Others may have a requirement for scores as well but “set and forget” scrolling lyrics with some degree of editing capability would be my Holy Grail!

John

Yes - huge thumbs up from me!

@Brad, would the cue points you’re referring to automatically scroll the web interface as well? If yes, that’d be a huge thumbs up from me as well.

Take a look here: www.liveprompter.com - this is a specialized teleprompter for musicians that does most of what you want (ChordPro lyrics & chords, set&forget fine-timed auto-scrolling, even embeds pictures for some limited score display) - just no PDFs. And LivePrompter plays well with Cantabile - you can sync them via (virtual or physical) MIDI and even set the LivePrompter window to overlay Cantabile’s main window.

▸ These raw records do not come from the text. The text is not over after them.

# Bromisovalum-250 mg/kg in Corn Oil-Rat-Kidney-5d

Organism: Rattus norvegicus
Source: Enrichr library DrugMatrix
Set type: genes differentially expressed in rat or human cells and tissues after a compound
Resource: https://ntp.niehs.nih.gov/drugmatrix/

Up-regulated or higher (267):
Ctsl, Bend5, Pnrc1, Tob2, Aoc3, Hipk2, Jmjd1c, Rbm25l1, Xylb, Lrp2, Asic3, P4ha1, Papola, Chd4, Lrp6, Wbp1l, Galnt2, Cxxc5, Mag, Tnf, Isg20l1, Rabl6, Prelid1, Pgap2, Dusp2,
Top1, Lman1, Alpk3, Add3, Acta2, Csde1, Sert1, Cdc42, Asxl1, Ppargc1a, Kmt5a, Ccng1, Gapvd1, LOC682217, Camk2n1, Spon1, Popdc2, Dapk1, Ppp3ca, Pdpk1, Mgll, Tcf4, Oxr1, Casr, Gpatch8,
Abcc4, Copz1, Capn15, Fos, Sertad2, Faap24, Irf2bpl, Avpr2, Vdr, Kmt2e, Plaa, Adipor2, Abtb2, Cox5a, Creg1, Mtdh, Vapb, Espn, Nt5e, Scn4a, Camk2g, Abi1, Agtrap, Hectd1, Tsn,
Trio, Cdk19, Srrm2, Atp2b1, Usp7, Nfib, Qki, Mau2, Map3k12, Cyp26b1, Ube2g1, Nr2f2, Hspa5, Psma4, Cavin1, Gstm1, Gsta3, Trrap, Txnip, Pcmtd2, Pum1, Zeb1, Rpp14, Banf1, Klf4, Dyrk2,
Usp2, Klf7, Stt3b, Brd2, Ghdc, Sppl2a, Glul, Trappc5, Loxl2, Bmpr1a, Slc7a12, Eps8, Sc5d, Atp6v1a, Uty, Akap4, Slc25a30, Kdm5b, Bach1, Pld2, Mpp1, Mef2a, Ccdc86, Smad5, Inhbe,
Pecr, Cblb, Adap2, Klf9, Purb, Ca3, Wipf1, Klf6, Serpini2, Pals1, Dao, Wdfy1, Ibsp, Rnls, Ybx1, Maf, Bmpr2, Ccnt2, Pabir1, Zfp354a, Ipmk, Ddx6, Cdkn1c, Hrg, Glod5,
Perp, Plagl1, Abcb10, Enpp1, Cbx6, Rbms3, Prlr, Hao2, Prph, Cpne3, Rai14, Nptxr, Slc22a12, Cipc, Nnat, Cideb, Zfp462, Mrpl18, Tmed7, Rcor1, Clic2, Nsmaf, Pdlim5, Stx7, Anp32a,
Tacr1, Chd7, Rab8b, Mgat3, Rassf5, Lamp2, Adi1, Eif3a, Atp6v1c1, Magt1, Galm, Kcna2, Plpp3, Zbtb7a, Paics, Pts, Cpd, Klhl42, Tsc22d2, Pdp2, Msl2, Gpr21, Abcc1, Zcchc7, Pkd2,
Enpp2, Med1, Sars1, Mxd4, Stat3, Gldc, Nlgn2, Acsl1, Gsta2, Tsc22d4, Alcam, Ints13, Ak3, Myo9b, Adora3, Mrpl45, Dst, Chst10, Vps51, Dgkg, Zfp36l1, Csad, Slc4a1, Mrps5, Msi2,
Psmd4, Cyp51, Pgap6, Slc17a5, Arhgef12, Tpp1, Yme1l1, Mmp2, Znrf1, Hip1, Bcr, Mrpl43, Syt17, Secisbp2l, Cul3, Ddx24, Zfp36, Dusp7, Acp2, Nf1, Ahdc1, Wdr37, Cisd2, Ppp4r3a, Src,
Ednrb, Foxa3, Palm2akap2, Pxmp4, Cdc50a, Desi2, Cd47, Baat, Nup214, Slc4a4, Mtmr9, Itm2c, Hmga2, Tor1aip1, Gda, Pdia3

Down-regulated or lower (333):
Aadat, Abhd14b, Acaa2, Acadl, Acadm, Acox1, Acsl4, Acss2, Acy1, Adss2, Auh, Agrn, Ahcy, Akr1a1, Aldh6a1, Ankrd13c, Anp32e, Anpep, Anxa1, Anxa5, Ap2m1, Apcs, Apeh, Apoo, Aspa,
Atp1b1, Atp5f1a, Atp5f1c, Atp5f1d, Atp5mc1, Atp5mc2, Atp5mc3, Atp5pb, Atp5po, Atp6ap2, Bcap31, Bkgd, Bri3, Btf3, C18h18orf32, C1qbp, Calb1, Calm2, Calm3, Cd63, Cd74, Cdh1, Cdo1, Cela1, Ces1c,
Chchd3, Chd1l, Chpt1, Churc1, Cib1, Cisd1, Cisd3, Clpx, Cltc, Cltrn, Cmbl, Cmpk1, Cndp1, Cnn3, Coa5, Col4a1, Col4a5, Comt, Cops4, Cox7a2l, Cox7b, Cryab, Cryz, Csrp1, Cstb,
Cth, Cubn, Cxcl12, Cyb5a, Cycs, Dcxr, Ddc, Decr1, Defb1, Degs1, Dhrs3, Dio1, Dnpep, Dpp4, Dram2, Dstn, Eci3, Eef1b2, Egf, Eif3h, Eif4a1, Eif4g2, Eif5, Emc3, Enpep,
Epcam, Ethe1, Etnk1, Ezr, Fbln5, Fbp1, Fbxo9, Fh, Fhl1, Fmc1, Fmo1, Fmo3, Fth1, Fuca1, Fuom, Fxyd2, G0s2, Galnt11, Gamt, Gatm, Gc, Gclc, Gclm, Gdi2, Ggh,
Glb1, Gnb1, Gpx3, Grhpr, Grpel1, Gspt1, Gstp1, Guk1, Haao, Hacl1, Hadh, Hadhb, Hdac6, Higd2a, Hmgn1, Hnmt, Hprt1, Hsbp1, Hspa8, Hspe1, Iah1, Id3, Idh3g, Igfbp5, Ing4,
Itpa, Ivns1abp, Jun, Kgd4, Khk, Kiaa1191, Klk1b3, Pnp, Krt7, Lactb2, Lamtor1, Ldha, Ldhal1, Ldhb, LOC103690178, LOC690109, Lrpap1, Lyz2, Macroh2a1, Maf1, Mat2b, Mccc1, Mcee, Mcrip2, Mdh2,
Mesd, Mgat4b, Mgp, Micos10, Mif, Mpc1, Mrfap1, Mrpl28, Mrpl53, Mrps12, Mrps23, Mrps25, Mrps33, Mrps35, Msrb1, Mtmr6, Myh9, Nat8f3, Ndfip1, Ndufa3, Ndufa5, Ndufaf3, Ndufb10, Ndufb11, Ndufb5,
Ndufb8, Ndufs7, Nherf1, Nit1, Nit2, Nme2, Nnt, Nrep, Nudt4, Odc1, Osgin1, Ostf1, Oxa1l, Pacc1, Pah, Pbld1, Pccb, Pck1, Pex5, Pfdn5, Pgam1, Pgrmc1, Phb2, Phpt1, Pkig,
Plac8, Plpbp, Plrg1, Pnpla2, Ppp1cb, Ppp1cc, Prdx1, Prdx2, Psma1, Psmb3, Psmb7, Psmc4, Psmc5, Psme1, Pttg1ip, Rab11a, Rab17, Rab29, Rack1, Rbm39, Rbp1, RGD1561181, RGD1564906, Rheb, Rida,
Rpl10, Rpl12, Rpl23, Rpl29, Rpl32, Rpl39, Rps11, Rps15, Rps17, Rps19, Rps20, Rps3a, Rps6, Rps8, Rpsa, Rraga, RT1-Da, Rtcb, Samm50, Sar1b, Scoc, Sdhb, Sdhd, Sec22b, Selenbp1,
Selenof, Selenop, Sephs2, Serf2, Serp1, Slc19a1, Slc22a18, Slc22a2, Slc25a3, Slc37a4, Slc3a1, Slco1a1, Smagp, Smim7, Smpd1, Snw1, Snx3, Snx5, Sod1, Sostdc1, Sparc, Spcs3, Spp1, Spp2, Sptbn1,
Srsf5, Stmn1, Sub1, Taldo1, Tbca, Tcp1, Tff3, Tgoln2, Thnsl2, Tmem14c, Tmem256, Tmlhe, Tprg1l, Tpt1, Tspan3, Tst, Txn1, Uba2, Umod, Uqcrc2, Uqcrh, Use1, Uso1, Vdac2, Vdac3,
Vmp1, Vps29, Washc3, Wbp2, Wdr1, Wdr13, Wls, Zfand6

No need to have any media player driving the scrolling: you can set the scroll speed by placing tags inside the ChordPro files that define where the song position should be at what time. Plus all kinds of interactive features (pause, jump up/down, etc.) to help with controlling the lyric flow.

Best of all: it’s free!

Give it a whirl!

Cheers,

Torsten

2 Likes

I would suggest making these settings song-specific, not global. Some songs have a slow instrumental intro, others a long outro vamp, etc, so being able to set these per song is essential to not having the relevant part of the song scroll off-screen too soon or appear too early.

Another thought:

When auto-scrolling, it would be ideal to have the option to vary scroll speeds over the course of the song - maybe a “scroll duration” per song state or a tag embedded in the show notes? Typical scenario: a long and wordy verse followed by a 32 bar guitar solo over a simple blues scheme. Scrolling this with an average speed would probably mean that important pieces of your lyrics/chords are off-screen when you need them.

This ability to fine-tune scroll speeds over the course of the song was an important consideration for me when building LivePrompter - would be great to have some aspect of this in Cantabile as well.